• _Work request_
Once you find the line that contains "KEGG pathway mcns00540" in the entries below, give it again along with every following line, unchanged, through the final one.
Segment Start: Provided material
A KEGG organism pathway
Organism: Microbulbifer sp. CNSA002 (Prokaryotes > Bacteria > other Gammaproteobacteria > Microbulbifer)
Only part of this genome's gene assignments is listed here.

Reaction sequence 1
1) UDP-N-acetyl-alpha-D-glucosamine => UDP-3-O-(3-hydroxytetradecanoyl)-N-acetylglucosamine. (3R)-3-Hydroxytetradecanoyl-[acyl-carrier protein] + UDP-N-acetyl-alpha-D-glucosamine <=> Acyl-carrier protein + UDP-3-O-(3-hydroxytetradecanoyl)-N-acetylglucosamine (R04567, EC 2.3.1.129). Catalysed by UDP-N-acetylglucosamine acyltransferase: lpxA (ACG1BZ_16690).
2) UDP-3-O-(3-hydroxytetradecanoyl)-N-acetylglucosamine => UDP-3-O-(3-hydroxytetradecanoyl)-D-glucosamine. UDP-3-O-(3-hydroxytetradecanoyl)-N-acetylglucosamine + H2O <=> UDP-3-O-(3-hydroxytetradecanoyl)-D-glucosamine + Acetate (R04587, EC 3.5.1.108). Catalysed by UDP-3-O-[3-hydroxymyristoyl] N-acetylglucosamine deacetylase: lpxC (ACG1BZ_17930).
3) UDP-3-O-(3-hydroxytetradecanoyl)-D-glucosamine => UDP-2,3-bis(3-hydroxytetradecanoyl)glucosamine. UDP-3-O-(3-hydroxytetradecanoyl)-D-glucosamine + (3R)-3-Hydroxytetradecanoyl-[acyl-carrier protein] <=> UDP-2,3-bis(3-hydroxytetradecanoyl)glucosamine + Acyl-carrier protein (R04550, EC 2.3.1.191). Catalysed by UDP-3-O-[3-hydroxymyristoyl] glucosamine N-acyltransferase: lpxD (ACG1BZ_16700).
4) UDP-2,3-bis(3-hydroxytetradecanoyl)glucosamine => Lipid X. UDP-2,3-bis(3-hydroxytetradecanoyl)glucosamine + H2O <=> UMP + Lipid X (R04549, EC 3.6.1.54). Catalysed by UDP-2,3-diacylglucosamine hydrolase: ACG1BZ_15075.
5) UDP-2,3-bis(3-hydroxytetradecanoyl)glucosamine + Lipid X => Lipid A disaccharide. UDP-2,3-bis(3-hydroxytetradecanoyl)glucosamine + Lipid X <=> UDP + Lipid A disaccharide (R04606, EC 2.4.1.182). Catalysed by lipid-A-disaccharide synthase: lpxB (ACG1BZ_16685).
6) Lipid A disaccharide => 2,3,2'3'-Tetrakis(3-hydroxytetradecanoyl)-D-glucosaminyl-1,6-beta-D-glucosamine 1,4'-bisphosphate. ATP + Lipid A disaccharide <=> ADP + 2,3,2'3'-Tetrakis(3-hydroxytetradecanoyl)-D-glucosaminyl-1,6-beta-D-glucosamine 1,4'-bisphosphate (R04657, EC 2.7.1.130). Catalysed by tetraacyldisaccharide 4'-kinase: lpxK (ACG1BZ_10970).
7) 2,3,2'3'-Tetrakis(3-hydroxytetradecanoyl)-D-glucosaminyl-1,6-beta-D-glucosamine 1,4'-bisphosphate => 3-Deoxy-D-manno-octulosonyl-lipid IV(A). 2,3,2'3'-Tetrakis(3-hydroxytetradecanoyl)-D-glucosaminyl-1,6-beta-D-glucosamine 1,4'-bisphosphate + CMP-3-deoxy-D-manno-octulosonate <=> 3-Deoxy-D-manno-octulosonyl-lipid IV(A) + CMP (R04658, EC 2.4.99.12). Catalysed by 3-deoxy-D-manno-octulosonic-acid transferase: waaA (ACG1BZ_21150).
8) 3-Deoxy-D-manno-octulosonyl-lipid IV(A) => KDO2-lipid IVA. 3-Deoxy-D-manno-octulosonyl-lipid IV(A) + CMP-3-deoxy-D-manno-octulosonate <=> KDO2-lipid IVA + CMP (R05074, EC 2.4.99.13). Catalysed by 3-deoxy-D-manno-octulosonic-acid transferase: waaA.
9) KDO2-lipid IVA => Lauroyl-KDO2-lipid IV(A). Dodecanoyl-[acyl-carrier protein] + KDO2-lipid IVA <=> Lauroyl-KDO2-lipid IV(A) + Acyl-carrier protein (R05146, EC 2.3.1.241). Catalysed by Kdo2-lipid IVA lauroyltransferase/acyltransferase: ACG1BZ_00085, lpxL (ACG1BZ_03895).
10) Lauroyl-KDO2-lipid IV(A) => KDO2-lipid A. Reaction R05075. No gene of this genome is placed on this step.

Further reactions
- Lipid IVB => Deacyl-lipid IVB. Lipid IVB + H2O <=> Deacyl-lipid IVB + (R)-3-Hydroxymyristic acid (R12198, EC 3.1.1.-). Catalysed by lipid A 3-O-deacylase: ACG1BZ_15955.
- 2,3,2'3'-Tetrakis(3-hydroxytetradecanoyl)-D-glucosaminyl-1,6-beta-D-glucosamine 1,4'-bisphosphate => Deacyl-lipid IVA. 2,3,2'3'-Tetrakis(3-hydroxytetradecanoyl)-D-glucosaminyl-1,6-beta-D-glucosamine 1,4'-bisphosphate + H2O <=> Deacyl-lipid IVA + (R)-3-Hydroxymyristic acid (R12199, EC 3.1.1.-). Catalysed by lipid A 3-O-deacylase: ACG1BZ_15955.
- Octadecanoyl-[acyl-carrier protein] + H. pylori KDO2-lipid IVA <=> Stearoyl-KDO2-lipid IVA + Acyl-carrier protein (R12193, EC 2.3.1.-). Catalysed by Kdo2-lipid IVA lauroyltransferase/acyltransferase: ACG1BZ_00085, lpxL.
- 3-Deoxy-D-manno-octulosonyl-lipid IV(A) + CMP-3-deoxy-D-manno-octulosonate <=> Di[3-deoxy-D-manno-octulosonyl]-lipid IV(A) + CMP (R06285, EC 2.4.99.13). Catalysed by 3-deoxy-D-manno-octulosonic-acid transferase: waaA.

This pathway is Lipopolysaccharide biosynthesis - Microbulbifer sp. CNSA002.
KEGG pathway mcns00540
Class: Metabolism > Glycan biosynthesis and metabolism

Lipopolysaccharide (LPS) is the major component of the outer membrane of Gram-negative bacteria consisting of three domains: a hydrophobic anchor called lipid A, a non-repeating core oligosaccharide (OS) and a repetitive glycan polymer called O-antigen or O-polysaccharide (O-PS). The enzymes for the biosynthesis of lipid A are well conserved among Gram-negative bacterial species. The core OS connecting lipid A with O-antigen is divided into inner and outer parts. Five core types, K-12 and R1-R4, are identified in Escherichia coli, with the common inner part composed of Kdo (ketodeoxyoctulosonic acid) and Hep (heptose) residues and the outer part made of various sugar residues. O-antigen is the most variable part used for serotyping of pathogenic Escherichia coli, where about 170 types are known. All three domains are involved in toxicity, pathogenicity, antimicrobial resistance and other activities.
Segment End: Provided material
• _Answer box_
KEGG pathway mcns00540
Class: Metabolism > Glycan biosynthesis and metabolism

Lipopolysaccharide (LPS) is the major component of the outer membrane of Gram-negative bacteria consisting of three domains: a hydrophobic anchor called lipid A, a non-repeating core oligosaccharide (OS) and a repetitive glycan polymer called O-antigen or O-polysaccharide (O-PS). The enzymes for the biosynthesis of lipid A are well conserved among Gram-negative bacterial species. The core OS connecting lipid A with O-antigen is divided into inner and outer parts. Five core types, K-12 and R1-R4, are identified in Escherichia coli, with the common inner part composed of Kdo (ketodeoxyoctulosonic acid) and Hep (heptose) residues and the outer part made of various sugar residues. O-antigen is the most variable part used for serotyping of pathogenic Escherichia coli, where about 170 types are known. All three domains are involved in toxicity, pathogenicity, antimicrobial resistance and other activities.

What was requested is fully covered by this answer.